When I arrived in mid-1986, VAX versions and I think a Sun 
version. However, there was internal resistance in Symbolics. 
At that time, few people in the computer industry -- and least 
of all MIT technologists -- understood that using captive software 
to promote proprietary hardware did not work for the hardware 
and was catastrophic for the software business. I remember in 
1987 persuading the president-for-a-year, Brian Sear, that the 
Macsyma group should pursue their own markets on platforms of 
our choice. However, the poison pill in winning this argument 
was that Symbolics saw Macsyma as irrelevant to winning in the 
workstation market (a correct perception), so they used Macsyma 
as a tiny cash cow to help support their troubled workstation 
Business. At the time we had overwhelming market share and we 
were growing at 50-100% per year, yet we still needed a lot of 
product development to solidify our position.
 
>> the Macsyma group lacked business leadership

The rather bad business management was a source of hope for me 
-- there were obvious things to fix that it might not be so
hard to make a big improvement.  Here are a few examples.

When I arrived in summer 1986, the Macsyma group had one sales 
rep and about seven sales administrators who did not much call 
customers, while there were approximately 5,000 sales leads 
from advertisements in Scientific American and other 
publications were aging in a file cabinet.

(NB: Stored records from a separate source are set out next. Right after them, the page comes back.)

Cysteine and methionine metabolism in an organism or community that the file does not name
Subsystem of 2014_09_15_model (marichards/methanococcus), a genome-scale metabolic model of an organism or community that the file does not name. It holds 17 reactions and 14 genes.
The model file names no subsystems; reactions are grouped by the subsystem or pathway that their identifiers have in BiGG, VMH, KEGG or MetaCyc.

- O-Acetyl-L-homoserine + H2S => H + Homocysteine + Acetate in the cytosol. O-Acetyl-L-homoserine acetate-lyase (adding methanethiol) (EC 2.5.1.49, 4.2.99.10), encoded by mmp0012.
- Homocysteine + 5-Methyltetrahydropteroyltri-L-glutamate <=> L-Methionine + Tetrahydropteroyltri-L-glutamate in the cytosol. 5-Methyltetrahydropteroyltri-L-glutamate:L-homocysteine (EC 2.1.1.14), encoded by mmp0401.
- L-Methionine + H2O + ATP => Phosphate + PPi + S-Adenosyl-L-methionine in the cytosol. ATP:L-methione S-adenosyltransferase (EC 2.5.1.6), encoded by mmp1640.
- H + S-Adenosyl-L-methionine => CO2 + S-Adenosylmethioninamine in the cytosol. S-Adenosyl-L-methionine carboxy-lyase (EC 4.1.1.50), encoded by mmp1583.
- Putrescine + S-Adenosylmethioninamine => H + 5-Methylthioadenosine + Spermidine in the cytosol. S-Adenosylmethioninamine:putrescine 3-aminopropyltransferase (EC 2.5.1.16), encoded by mmp1584.
- H + Phosphate + 5-Methylthioadenosine <=> Adenine + methylthioribose-1-phosphate in the cytosol. 5'-Methylthioadenosine:orthophosphate (EC 2.4.2.28), encoded by mmp0185.
- methylthioribose-1-phosphate <=> methylthioribulose-1-phosphate in the cytosol. 5-Methylthio-5-deoxy-D-ribose-1-phosphate ketol-isomerase (EC 5.3.1.23), encoded by mmp1618.
- methylthioribulose-1-phosphate => H2O + 2_3-diketo5-methylthio-1-phosphopentane in the cytosol. S-Methyl-5-thio-D-ribulose-1-phosphate hydro-lyase (EC 4.2.1.109), encoded by mmp1187.
- H + 5-Methylthioadenosine + Spermine => Spermidine + S-Adenosylmethioninamine in the cytosol. S-Adenosylmethioninamine:putrescine 3-aminopropyltransferase (EC 2.5.1.16, 2.5.1.22), no gene assigned.
- Oxidized thioredoxin + L-Methionine + H2O <=> Reduced thioredoxin + L-Methionine_S-oxide in the cytosol. L-methionine:oxidized-thioredoxin S-oxidoreductase (EC 1.8.4.13, 1.8.4.14), encoded by mmp0848.
- O-Acetyl-L-homoserine + H2S2O3 + Reduced thioredoxin => Oxidized thioredoxin + Homocysteine + Sulfite + Acetate in the cytosol. O-Acetyl-L-homoserine acetate-lyase (adding methanethiol), encoded by mmp0012.
- H2O + S-Adenosyl-homocysteine <=> Homocysteine + Adenosine in the cytosol. S-Adenosyl-L-homocysteine hydrolase (EC 3.3.1.1), encoded by mmp0920.
- Homocysteine + 5-Methyltetrahydrofolate => L-Methionine + Tetrahydrofolate in the cytosol. 5-Methyltetrahydrofolate:L-homocysteine S-methyltransferase (EC 2.1.1.13), encoded by mmp1151 and mmp0829.
- L-Homoserine + Succinyl-CoA => CoA + O-Succinyl-L-homoserine in the cytosol. Succinyl-CoA:L-homoserine O-succinyltransferase (EC 2.3.1.46), no gene assigned.
- H2S + O-Succinyl-L-homoserine => H + Homocysteine + Succinate in the cytosol. O-Succinyl-L-homoserine succinate-lyase (adding cysteine) (EC 2.5.1.-, 2.5.1.48), encoded by mmp0012.
- L-Glutamate + 4-methylthio_2-oxobutyrate => L-Methionine + 2-Oxoglutarate in the cytosol. 2-keto-4-methylthiobutyrate transamination (EC 2.6.1.5, 2.6.1.57), encoded by mmp1527.
- NAD + (2R)-3-sulfolactate <=> H + NADH + 3-sulfopyruvate in the cytosol. (R)-2-hydroxyacid:NAD+ oxidoreductase (EC 1.1.1.272, 1.1.1.337), encoded by mmp1133.
174. uracil transport in via proton symport
   H+ [extracellular space] + uracil [extracellular space] → H+ [cytosol] + uracil [cytosol]
   Genes: BCERE0029_RS18325

175. Urea Transport via Facilitate Diffusion
   Urea [extracellular space] ⇌ Urea [cytosol]
   Genes: BCERE0029_RS17065

176. L-valine transport via ABC system
   ATP [cytosol] + H2O [cytosol] + L-valine [extracellular space] → ADP [cytosol] + H+ [cytosol] + phosphate [cytosol] + L-valine [cytosol]
   Genes: 526993.3.5754_26.peg or 526993.3.5755_26.peg or 526993.3.5756_23.peg or 526993.3.5757_24.peg or 526993.3.5758_25.peg or 526993.3.5759_22.peg

177. L-valine reversible transport via proton symport
   H+ [extracellular space] + L-valine [extracellular space] ⇌ H+ [cytosol] + L-valine [cytosol]
   Genes: BCERE0029_RS06885 or BCERE0029_RS03250 or BCERE0029_RS21450 or BCERE0029_RS03660 or BCERE0029_RS09655 or BCERE0029_RS09030

178. L-Valine Transport in via Sodium Symport
   Sodium [extracellular space] + L-valine [extracellular space] → Sodium [cytosol] + L-valine [cytosol]
   Genes: 526993.3.2435_27.peg or 526993.3.4489_28.peg or 526993.3.4490_27.peg or 526993.3.4556_27.peg or 526993.3.5285_27.peg or 526993.3.5733_27.peg or 526993.3.5874_27.peg

179. xanthine transport in via proton symport
   H+ [extracellular space] + Xanthine [extracellular space] → H+ [cytosol] + Xanthine [cytosol]
   Genes: 526993.3.2974.peg or 526993.3.3260.peg or 526993.3.5428.peg

180. Major Facilitator (Mfs) Tcdb:2.A.18.6.3
   L-glutamate [extracellular space] + Sodium [extracellular space] → L-glutamate [cytosol] + Sodium [cytosol]
   Genes: BCERE0029_RS06790

181. Major Facilitator(MFS) TCDB:2.A.1.14.6
   Chloride [extracellular space] ⇌ Chloride [cytosol]

182. Major Facilitator (Mfs) Tcdb:2.A.18.8.1
   H+ [extracellular space] + L-serine [extracellular space] → H+ [cytosol] + L-serine [cytosol]
   Genes: BCERE0029_RS03235 or BCERE0029_RS15775

183. Major Facilitator (Mfs) Tcdb:2.A.1.44.1
   L-serine [extracellular space] ⇌ L-serine [cytosol]
   Genes: 526993.3.1231_11.peg

184. 7-Aminoclonazepam transport, reversible, hypothetical reaction
   7-Aminoclonazepam [extracellular space] ⇌ 7-Aminoclonazepam [cytosol]

185. 7-Amino Nitrozepam transport, reversible, hypothetical reaction
   7-Amino Nitrozepam [extracellular space] ⇌ 7-Amino Nitrozepam [cytosol]

186. Chloramphenicol transport, reversible, hypothetical reaction
   Chloramphenicol [extracellular space] ⇌ Chloramphenicol [cytosol]

187. Clonazepam transport, reversible, hypothetical reaction
   Clonazepam [extracellular space] ⇌ Clonazepam [cytosol]

188. Nitrosochloramphenicol transport, reversible, hypothetical reaction
   Nitrosochloramphenicol [extracellular space] ⇌ Nitrosochloramphenicol [cytosol]

189. Nitrazepam transport, reversible, hypothetical reaction
   Nitrazepam, Benzalin, Neozepam [extracellular space] ⇌ Nitrazepam, Benzalin, Neozepam [cytosol]

190. Copper transport via ABC system, EC 3.6.3.4
   ATP [cytosol] + Cu2+ [extracellular space] + H2O [cytosol] → ADP [cytosol] + Cu2+ [cytosol] + H+ [cytosol] + phosphate [cytosol]
   Genes: BCERE0029_RS01880 or BCERE0029_RS17465

191. Copper export via ATPase, EC 3.6.3, 3.6.3.4
   ATP [cytosol] + Cu2+ [cytosol] + H2O [cytosol] → ADP [cytosol] + Cu2+ [extracellular space] + H+ [cytosol] + phosphate [cytosol]
   Genes: BCERE0029_RS17465 or BCERE0029_RS01880

192. magnesium transport via ABC system, EC 3.6.3.2
   ATP [cytosol] + H2O [cytosol] + magnesium [extracellular space] → ADP [cytosol] + H+ [cytosol] + magnesium [cytosol] + phosphate [cytosol]
## Pyrimidine deoxyribonucleotide biosynthesis, UDP => dTTP (module M00938, partly present)
Step 1: UDP <=> dUDP. dUDP + Thioredoxin disulfide + H2O <=> Thioredoxin + UDP (R02018, EC 1.17.4.1). Catalysed by ribonucleoside-diphosphate reductase alpha chain: KAR29_04270.
Step 2: dUDP <=> dUTP. Reaction R02331. No gene of this genome is placed on this step.
Step 3: dUTP => dUMP. dUTP + H2O <=> dUMP + Diphosphate (R02100, EC 3.6.1.23). Catalysed by dUTP diphosphatase: dut (KAR29_08090).
Step 4: dUMP => dTMP. 5,10-Methylenetetrahydrofolate + dUMP + NADPH + H+ <=> Tetrahydrofolate + dTMP + NADP+ (R06613, EC 2.1.1.148). Catalysed by thymidylate synthase (FAD): KAR29_07865.
Step 5: dTMP => dTDP. ATP + dTMP <=> ADP + dTDP (R02094, EC 2.7.4.9). Catalysed by dTMP kinase: tmk (KAR29_03000).
Step 6: dTDP <=> dTTP. Reaction R02093. No gene of this genome is placed on this step.

## Adenine ribonucleotide biosynthesis, IMP => ADP,ATP (module M00049, partly present)
Step 1: IMP => N6-(1,2-Dicarboxyethyl)-AMP. GTP + IMP + L-Aspartate <=> GDP + Orthophosphate + N6-(1,2-Dicarboxyethyl)-AMP (R01135, EC 6.3.4.4). Catalysed by adenylosuccinate synthase: KAR29_05095.
Step 2: N6-(1,2-Dicarboxyethyl)-AMP => AMP. N6-(1,2-Dicarboxyethyl)-AMP <=> Fumarate + AMP (R01083, EC 4.3.2.2). Catalysed by adenylosuccinate lyase: KAR29_02965.
Step 3: AMP <=> ADP. ATP + AMP <=> 2 ADP (R00127, EC 2.7.4.3). Catalysed by adenylate kinase: KAR29_09020.
Step 4: ADP <=> ATP. Reaction R00331. No gene of this genome is placed on this step.

## Pyrimidine ribonucleotide biosynthesis, UMP => UDP/UTP,CDP/CTP (module M00052, partly present)
Step 1: UMP <=> UDP. ATP + UMP <=> ADP + UDP (R00158, EC 2.7.4.22). Catalysed by uridylate kinase: KAR29_03660.
Step 2: UDP <=> UTP. Reaction R00156. No gene of this genome is placed on this step.
Step 3: UTP => CTP. ATP + UTP + Ammonia <=> ADP + Orthophosphate + CTP (R00571, EC 6.3.4.2). Catalysed by CTP synthase: KAR29_09500. Alternatively: ATP + UTP + L-Glutamine + H2O <=> ADP + Orthophosphate + CTP + L-Glutamate (R00573, EC 6.3.4.2). Catalysed by CTP synthase: KAR29_09500.
Step 4: CTP <=> CDP. Reaction R00570. No gene of this genome is placed on this step.

## Guanine ribonucleotide degradation, GMP => Urate (module M00959, partly present)
Step 1: GMP => Guanosine. GMP + H2O <=> Guanosine + Orthophosphate (R01227, EC 3.1.3.5). Catalysed by 5'/3'-nucleotidase: surE; 5'-nucleotidase / UDP-sugar diphosphatase: KAR29_03910.
Step 2: Guanosine <=> Guanine. Guanosine + Orthophosphate <=> Guanine + alpha-D-Ribose 1-phosphate (R02147, EC 2.4.2.1). Catalysed by purine-nucleoside phosphorylase: KAR29_07410; purine-nucleoside/S-methyl-5'-thioadenosine phosphorylase / adenosine deaminase: KAR29_07065; purine/pyrimidine-nucleoside phosphorylase: KAR29_10495.
Step 3: Guanine => Xanthine. Reaction R01676. No gene of this genome is placed on this step.
Step 4: Xanthine => Urate. Reaction R02103 (KAR29_05325, KAR29_01330), as in step 7 of module M00958.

The documentation was written for developers, who did not 
appreciate how bad this was for users. Example: Most math 
functions were in Chapter 6 entitled "Functions" because all 
these capabilities were, syntatically, functions in the CS 
sense -- except that some math functions were in a later chapter 
because they were in a different directory in the file hierarchy.
I had bitter arguments with staff about the need to change these
things. Not until November 1987 did we released a reference 
manual that had chapters named Numbers, Algebra, Calculus, 
Differential Equations, Linear Algebra and so forth. The language
was unnecessarily arcane without examples in many places. We 
did not have a good version until version 16 in 1996.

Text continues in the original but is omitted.